Shopify's annual revenue has grown at a rapid pace since it went public in the middle of the last decade. Since the IPO in 2015, trailing-12-month revenue is up over 4,000%, greatly outpacing technology giants like Alphabet over the same time frame.

How has Shopify been able to grow so quickly? By riding the trend of direct-to-consumer (DTC) online sellers around the world. Shopify's business model is to offer subscriptions for businesses and individuals to easily create a website and start selling things online. It also has an application marketplace, where other businesses can offer services to its e-commerce merchants, and it has its own payments service called Shopify Payments.
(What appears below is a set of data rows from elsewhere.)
EC 2.4.1.185: flavanone 7-O-beta-glucosyltransferase (BRENDA)
Reaction: UDP-glucose + a flavanone = UDP + a flavanone 7-O-beta-D-glucoside
Class: Transferases > Glycosyltransferases > Hexosyltransferases
Synonyms: glucosyltransferase, uridine diphosphoglucose-flavanone 7-O-, hesperetin 7-O-glucosyl-transferase, naringenin 7-O-glucosyltransferase, UDPglucose:flavanone 7-O-beta-D-glucosyltransferase, UGT73A10
KEGG pathways: Biosynthesis of secondary metabolites; Flavone and flavonol biosynthesis; Flavonoid biosynthesis
MetaCyc pathways: apigenin glycosides biosynthesis; eupatolitin 3-O-glucoside biosynthesis; flavonol acylglucoside biosynthesis I - kaempferol derivatives; flavonol acylglucoside biosynthesis III - quercetin derivatives; hesperitin glycoside biosynthesis; kaempferol gentiobioside biosynthesis; kaempferol glycoside biosynthesis (Arabidopsis); kaempferol triglucoside biosynthesis; luteolin glycosides biosynthesis; naringenin glycoside biosynthesis; quercetin gentiotetraside biosynthesis; quercetin glucoside biosynthesis (Allium); quercetin glycoside biosynthesis (Arabidopsis); quercetin triglucoside biosynthesis; rutin biosynthesis

Protein in Citrus sinensis: cv. Valencia [Liu 2018]
Natural substrates and products in Citrus sinensis: the enzyme has flavonoid 7-O-glucosyltransferase and 7-O-rhamnosyltransferase activities in vivo [Liu 2018]; UDP-glucose + a flavanone -> UDP + a flavanone 7-O-beta-D-glucoside [Liu 2018]; UDP-glucose + a flavone -> UDP + a flavone 7-O-beta-D-glucoside [Liu 2018]; UDP-glucose + a flavonol -> UDP + a flavonol 7-O-beta-D-glucoside [Liu 2018]
Substrates and products in Citrus sinensis: in vitro, enzyme CsUGT76F1 can function as flavonoid 3-O-, 7-O-, and 3,7-O-glucosyltransferase, and as 7-O-rhamnosyltransferase with a broad range of flavonoid substrates that can be glucosylated at their 3- and/or 7-hydrogen sites by the recombinant enzyme, including flavanones, flavonols, and flavons, e.g. hesperetin, naringenin, diosmetin, quercetin, and kaempferol as acceptor substrates, and UDP-glucose and UDP-rhamnose as the sugar donors. Mass spectrometric product analysis (UPLC-Q-TOF-MS). The recombinant UGT can only accept UDP-rhamnose to rhamnosylate the 7-hydrogen position of quercetin and kaempferol, but not to catalyze the rhamnosylation of hesperetin, naringenin, and diosmetin. No flavonoid O-rutinoside (rhamnosyl-alpha-1,6-glucose) or O-neohesperidose (rhamnosyl-alpha-1,2-glucose) products are detected [Liu 2018]; UDP-glucose + diosmetin -> UDP + diosmetin 7-O-beta-D-glucoside [Liu 2018]; UDP-glucose + eriodictyol -> UDP + eriodictyol 7-O-beta-D-glucoside [Liu 2018]; UDP-glucose + hesperetin -> UDP + hesperetin 7-O-beta-D-glucoside [Liu 2018]; UDP-glucose + isosakuranetin -> UDP + isosakuranetin 7-O-beta-D-glucoside [Liu 2018]; UDP-glucose + kaempferol -> UDP + kaempferol 7-O-beta-D-glucoside (the enzyme can form kaempferol 3,7-O-diglucoside) [Liu 2018]; UDP-glucose + kaempferol -> UDP + kaempferol 3-O-beta-D-glucoside (the enzyme can form kaempferol 3,7-O-diglucoside, reaction of EC 2.4.1.91) [Liu 2018]; UDP-glucose + naringenin -> UDP + naringenin 7-O-beta-D-glucoside [Liu 2018]; UDP-glucose + quercetin -> UDP + quercetin 7-O-beta-D-glucoside [Liu 2018]; UDP-glucose + quercetin -> UDP + quercetin 3-O-beta-D-glucoside (reaction of EC 2.4.1.91) [Liu 2018]
KM in Citrus sinensis: 0.01516 mM for hesperetin (pH 7.5, 30°C, with UDP-glucose, recombinant enzyme) [Liu 2018]; 0.02041 mM for naringenin (pH 7.5, 30°C, with UDP-glucose, recombinant enzyme) [Liu 2018]; 0.02809 mM for kaempferol (pH 7.5, 30°C, with UDP-glucose, recombinant enzyme) [Liu 2018]; 0.03678 mM for quercetin (pH 7.5, 30°C, with UDP-glucose, recombinant enzyme) [Liu 2018]; 0.04327 mM for diosmetin (pH 7.5, 30°C, with UDP-glucose, recombinant enzyme) [Liu 2018]
kcat in Citrus sinensis: 0.46 s-1 for kaempferol (pH 7.5, 30°C, with UDP-glucose, recombinant enzyme) [Liu 2018]; 0.58 s-1 for quercetin (pH 7.5, 30°C, with UDP-glucose, recombinant enzyme) [Liu 2018]; 0.71 s-1 for naringenin (pH 7.5, 30°C, with UDP-glucose, recombinant enzyme) [Liu 2018]; 0.77 s-1 for hesperetin (pH 7.5, 30°C, with UDP-glucose, recombinant enzyme) [Liu 2018]; 1.6 s-1 for diosmetin (pH 7.5, 30°C, with UDP-glucose, recombinant enzyme) [Liu 2018]
kcat/KM in Citrus sinensis: 15.77 mM-1 s-1 for quercetin (pH 7.5, 30°C, with UDP-glucose, recombinant enzyme) [Liu 2018]; 16.38 mM-1 s-1 for kaempferol (pH 7.5, 30°C, with UDP-glucose, recombinant enzyme) [Liu 2018]; 34.79 mM-1 s-1 for naringenin (pH 7.5, 30°C, with UDP-glucose, recombinant enzyme) [Liu 2018]; 36.98 mM-1 s-1 for diosmetin (pH 7.5, 30°C, with UDP-glucose, recombinant enzyme) [Liu 2018]; 50.79 mM-1 s-1 for hesperetin (pH 7.5, 30°C, with UDP-glucose, recombinant enzyme) [Liu 2018]
Function in Citrus sinensis: malfunction (overexpression of the gene significantly increases the accumulations of quercetin 7-O-rhamnoside, quercetin 7-O-glucoside, and kaempferol 7-O-glucoside) [Liu 2018]
Source tissue in Citrus sinensis: fruit (relative expression of CsUGT76F1 in sweet orange peels and pulp during fruit development, overview) [Liu 2018]
pH optimum in Citrus sinensis: 7.5-8 (dependent on the substrate) [Liu 2018]
pH range in Citrus sinensis: 4-11 (activity range) [Liu 2018]
Temperature optimum in Citrus sinensis: 35-40 °C (dependent on the substrate) [Liu 2018]
Temperature range in Citrus sinensis: 10-70 °C (activity range) [Liu 2018]
Cloning in Citrus sinensis: DNA and amino acid sequence determination and analysis, sequence comparisons and phylogenetic analysis, quantitative RT-PCR expression analysis, recombinant expression in Nicotiana tabacum using the Agrobacterium tumefaciens strain EHA105 transfection method [Liu 2018]
Names used in Citrus sinensis: CsUGT76F1 [Liu 2018]; flavonoid glycosyltransferase [Liu 2018]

As of this writing, it is estimated that Shopify has 1.75 million merchants on its platform, from large enterprises to small individual sellers. From these merchants, Shopify earned $1.3 billion in subscription revenue and $3.3 billion in merchant solutions (the majority of which is payments) in 2021. Merchant solutions have been the big driver of growth over the past few years, with revenue up 442% since 2018. Clearly, merchants are finding value with the Shopify platform.

2. Shopify has a large market opportunity around the world

In 2021, Shopify processed $175.4 billion in gross merchandise volume (GMV), which is the total amount of money that flowed through its platform. Of that, $85.8 billion was gross payment volume (GPV), which means sales that were processed with Shopify Payments.

Understanding GMV and GPV is important because these metrics show Shopify's market share of e-commerce sales around the globe. In 2021, global e-commerce sales were estimated to be $4.9 trillion. Comparing that number to Shopify's annual GMV, the platform has approximately 3.6% market share when looking at the entire globe. Excluding China (Shopify doesn't operate in the country), which did approximately 50% of e-commerce sales in 2021, Shopify has a 7.2% market share of e-commerce sales.

Shopify has grown its market share in e-commerce by growing its GMV faster than the overall industry, which investors should expect to continue over the next few years. But even if Shopify just maintains its 7.2% market share in its addressable markets, the business will likely grow along with the overall industry, as it is expected to hit over $7 trillion in annual spending in 2025.

3. Shopify has minimal direct competition

Shopify has a lot of competition from online marketplaces like Amazon, MercadoLibre, eBay, and Sea Limited. However, there are only a few other large competitors that have copied Shopify's model of being the back-end software that powers other DTC e-commerce websites. These include website builders like BigCommerce, Wix, and Squarespace, which all have decent e-commerce tools. Shopify is still the clear leader though, growing revenue at a faster rate than all three of these competitors.

Identifying the competitive landscape is important. The fact that Shopify is the runaway leader in its e-commerce niche indicates to me the platform will win the majority of new merchants who want to sell directly to consumers online. This will not only lead to increased subscription revenue but also payments revenue over the next few years and beyond. 

One reason to sell

You're probably realizing by now that Shopify is a high-quality business. So what could hold back the stock from performing well for investors? One word: valuation. 

As of this writing, Shopify's stock has a market cap of $85 billion. In 2021, it generated $4.6 billion in revenue. This gives the stock a price-to-sales ratio (P/S) of 18.5, much higher than the average P/S of 3 for the S&P 500.

Now, Shopify is growing much faster and has higher margins (54% gross margins in 2021) than the average stock in the S&P 500. But the price you pay for a stock still matters. If there's anything that will prevent Shopify from putting up good returns for shareholders over the next decade, its the valuation.